Bro& !KTiM/L43HQ 2011/01/08 (Sat) 00:02 No. 132847 Internet es muy dodgy amigo.
-----
You wonder if you should do to the Hakurei shrine. You decide against it due to the fact that you don't fucking know what the fuck that is or where the fuck it is, not to mention if it exists or not.
You sit down at the table facing Tenshi. you begin a staring contest with her, You win because of the fact that she's temporarily blinded by the pits of metal shot in earlier.
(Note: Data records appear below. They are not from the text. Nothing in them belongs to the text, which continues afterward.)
Gut microbiome atlas model msp_0579: Synthesis and degradation of ketone bodies
Organism: unclassified Lachnospiraceae (metagenomic species pangenome msp_0579)
3 reactions.
The model file names no subsystems; reactions are grouped by the subsystem or pathway that their identifiers have in BiGG, VMH, KEGG or MetaCyc.

reaction | equation | compartment | EC | gene rule | PMID
(S)-3-Hydroxy-3-methylglutaryl-CoA acetoacetate-lyase | HMG-CoA <=> Acetyl-CoA + Acetoacetate | cytosol | 4.1.3.4 | - | -
Succinyl-CoA:3-oxo-acid CoA-transferase | Succinyl-CoA + Acetoacetate <=> Succinate + Acetoacetyl-CoA | cytosol | 2.8.3.5 | - | -
(R)-3-Hydroxybutanoate:NAD+ oxidoreductase | NAD + (R)-3-Hydroxybutanoate <=> NADH + H+ + Acetoacetate | cytosol | 1.1.1.30 | - | -
Pathway: Sulfoquinovose metabolism - Saccharomonospora xinjiangensis
KEGG pathway sacc00566
Organism: Saccharomonospora xinjiangensis (Prokaryotes > Bacteria > Actinomycetota > Saccharomonospora)

Reactions:
* UDP-glucose => UDP-6-sulfoquinovose. UDP-glucose + Sulfite <=> UDP-6-sulfoquinovose + H2O (R05775, EC 3.13.1.1). Catalysed by UDP-sulfoquinovose synthase: rfbE (EYD13_18755).
* (2R)-3-Sulfolactate <=> 3-Sulfopyruvate. (2R)-3-Sulfolactate + NAD+ <=> 3-Sulfopyruvate + NADH + H+ (R07136, EC 1.1.1.37). Catalysed by malate dehydrogenase: mdh (EYD13_10570).
One subsystem of 2339233.3 (emmamglass/ProbioticsAndWomensHealth), a genome-scale metabolic model of Enterobacter chuandaensis: 3 reactions and 5 genes.
The model file names no subsystems; reactions are grouped by the subsystem or pathway that their identifiers have in BiGG, VMH, KEGG or MetaCyc.

reaction | equation | compartment | EC | gene rule | PMID
R08911 | Butirosin B <-> Butirosin A | cytosol | 5.1.3.- | ag:BAE07069 | -
FMNH2:NAD+ oxidoreductase | FMNH2 + NAD <-> FMN + NADH + H+ | cytosol | 1.5.1.-, 1.5.1.29, 1.5.1.39 | ebg:FAI37_07830 or ag:BAE07058 or ebg:FAI37_03690 | -
FMN reductase | NADPH + FMN + H+ <-> NADP + FMNH2 | cytosol | 1.5.1.-, 1.5.1.29, 1.5.1.38 | ag:BAE07058 or ebg:FAI37_21825 | -

Genes: ebg:FAI37_07830, ag:BAE07058, ebg:FAI37_03690, ag:BAE07069, ebg:FAI37_21825

Subsystem: Butirosin and neomycin biosynthesis
42. 3-oxoacyl-[acyl-carrier-protein] reductase (n-C16:0), EC 1.1.1.100
   3-Oxohexadecanoyl-[acyl-carrier protein] + H+ + NADPH <=> R-3-hydroxypalmitoyl-[acyl-carrier protein] + NADP+  (cytoplasm)
   Genes: g.3220.peg.1949 or g.3220.peg.876 or g.3220.peg.726 or g.3220.peg.1759

43. 3-oxoacyl-[acyl-carrier-protein] synthase (n-C18:0), EC 2.3.1.41
   H+ + Malonyl-[acyl-carrier protein] + Palmitoyl-ACP (n-C16:0ACP) => 3-Oxooctadecanoyl-[acyl-carrier protein] + acyl carrier protein + CO2  (cytoplasm)
   Genes: (g.3220.peg.163 or g.3220.peg.328 or g.3220.peg.4) and g.3220.peg.216

44. 3-oxoacyl-[acyl-carrier-protein] reductase (n-C18:0), EC 1.1.1.100
   3-Oxooctadecanoyl-[acyl-carrier protein] + H+ + NADPH <=> (R)-3-Hydroxyoctadecanoyl-[acyl-carrier protein] + NADP+  (cytoplasm)
   Genes: g.3220.peg.876 or g.3220.peg.1949 or g.3220.peg.726 or g.3220.peg.1759

45. 2-methylpropionyl-ACPmalonyl-[acyl-carrier-protein] C-acyltransferase (decarboxylating), EC 2.3.1.41
   2-methylpropionyl-ACP,isobutyryl-ACP + H+ + Malonyl-[acyl-carrier protein] => 4-methyl-3-oxo-pentanoyl-ACP + acyl carrier protein + CO2  (cytoplasm)
   Genes: g.3220.peg.216 and (g.3220.peg.4 or g.3220.peg.328 or g.3220.peg.163)

46. 4-methyl-3-oxo-pentanoyl-ACPNADP+ oxidoreductase, EC 1.1.1.100
   4-methyl-3-oxo-pentanoyl-ACP + H+ + NADPH <=> 4-methyl-3-hydroxy-pentanoyl-ACP + NADP+  (cytoplasm)
   Genes: g.3220.peg.1949 or g.3220.peg.876 or g.3220.peg.1759 or g.3220.peg.726

47. 3-methylbutanoyl-ACPmalonyl-[acyl-carrier-protein] C-acyltransferase (decarboxylating), EC 2.3.1.41
   3-methylbutanoyl-ACP,isovaleryl-ACP + H+ + Malonyl-[acyl-carrier protein] => 5-methyl-3-oxo-hexanoyl-ACP + acyl carrier protein + CO2  (cytoplasm)
   Genes: (g.3220.peg.4 or g.3220.peg.328 or g.3220.peg.163) and g.3220.peg.216

48. 5-methyl-3-oxo-hexanoyl-ACPNADP+ oxidoreductase, EC 1.1.1.100
   5-methyl-3-oxo-hexanoyl-ACP + H+ + NADPH <=> 5-methyl-3-hydroxy-hexanoyl-ACP + NADP+  (cytoplasm)
   Genes: g.3220.peg.876 or g.3220.peg.1949 or g.3220.peg.1759 or g.3220.peg.726

49. 5-methyl-3-hydroxy-hexanoyl-ACP hydro-lyase, EC 4.2.1.59
   5-methyl-3-hydroxy-hexanoyl-ACP => 5-methyl-trans-hex-2-enoyl-ACP + H2O  (cytoplasm)

50. 5-methyl-trans-hex-2-enoyl-ACPNAD+ oxidoreductase (A-specific), EC 1.3.1.9
   5-methyl-trans-hex-2-enoyl-ACP + H+ + NADH => 5-methyl-hexanoyl-ACP + NAD+  (cytoplasm)

51. 5-methyl-hexanoyl-ACPmalonyl-[acyl-carrier-protein] C-acyltransferase (decarboxylating), EC 2.3.1.41
   5-methyl-hexanoyl-ACP + H+ + Malonyl-[acyl-carrier protein] => 7-methyl-3-oxo-octanoyl-ACP + acyl carrier protein + CO2  (cytoplasm)
   Genes: (g.3220.peg.163 or g.3220.peg.328 or g.3220.peg.4) and g.3220.peg.216

52. 7-methyl-3-oxo-octanoyl-ACPNADP+ oxidoreductase, EC 1.1.1.100
   7-methyl-3-oxo-octanoyl-ACP + H+ + NADPH <=> 7-methyl-3-hydroxy-octanoyl-ACP + NADP+  (cytoplasm)
   Genes: g.3220.peg.876 or g.3220.peg.1949 or g.3220.peg.1759 or g.3220.peg.726

53. 7-methyl-3-hydroxy-octanoyl-ACP hydro-lyase, EC 4.2.1.59
   7-methyl-3-hydroxy-octanoyl-ACP => 7-methyl-trans-oct-2-enoyl-ACP + H2O  (cytoplasm)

Mystia walks in with a hot platter of grilled diced oarfish. "Idakimasu!" She cries as you hit her in the face for being a Weeaboo. You begin messily shoving the delicious food into your mouth. Tenshi tastes a bit of the food "Wow, this is really good!" She exclaims "What kind of fish is it?" "Oh, it's a large oarfish caught by Mr Dreamy over there. It was caught in the Sanzu river" Oh shit nigga, Mystia is totally crushing on you. You make a note to respond in kind.
Tenshi however, is a bit still and pale after receiving this information. "...O-Oarfish?" she mumbles "From... from the Sanzu river?" Mystia nods. "Then what I'm eating... is EEEeeeeeeeeEEEEEEEEEEKUUUUUUU!!" You wonder why she's so tomtoppled over a little fish. "EEEEEEEEEEeeeeeeeEEEEEEEE!!
THE HAKUREI SHINE MAIDEN WILL HEAR OF THIS! YOU'LL BE SORRY!" She vomits and explodes out of the ship in a direction down the road. Oh hey there's that e you were looking for. That's convenient.
[x]Resist the power of the voters and do something (write in)
Anonymous 2011/01/08 (Sat) 01:45 No. 132853 ▼ File 129445113934.png - (1.45MB, 1131x851 , Tenma.png)
Mystia route?
excellent.
I mean we could got for better, but how many story's have we had where MC has had someone crush on him but then he just goes off with someone else?
Too dam many.
although we shouldn't make her fantasies come true right away, we should make her earn it.
[X] "Mystia be a good girl and clean up this mess, i have business to attend to."
[X]Head over to Youkai mountain
We should pay no heed to the celestial as a doubt Reimu would give two shits about her problems, unless Tenshi offered to the shrine.
By the end of this I expect MC to have done the following:
Pierced and conquered the heavens (Via tricking Tenshi into letting us in)
Settled down with Mystia
made a MT Rushmore out of Youkai mountain with the manliest figures ever engraved into the rock.
Expand Mystias bird kingdom by beating Lord Tenma in EPIC MANLY COMBAT and teach Aya how to make a REAL FUCKING NEWSPAPER.
Kick Kanako of the mountain whilst she is crucified, and turn the shrine into a Holy temple of MANLINESS.
Reimu of course, will not give a dam as she hates all the people we are about to step on.
so heading over to Youkai mountain will mean we are aiming for Lord Tenma and the PAPARAZZI WHORE.
Pic related ITS TENMA.
Anonymous 2011/04/02 (Sat) 19:14 No. 138958 WHERE ARE YOU? MY KINDRED AND SAVIOUR?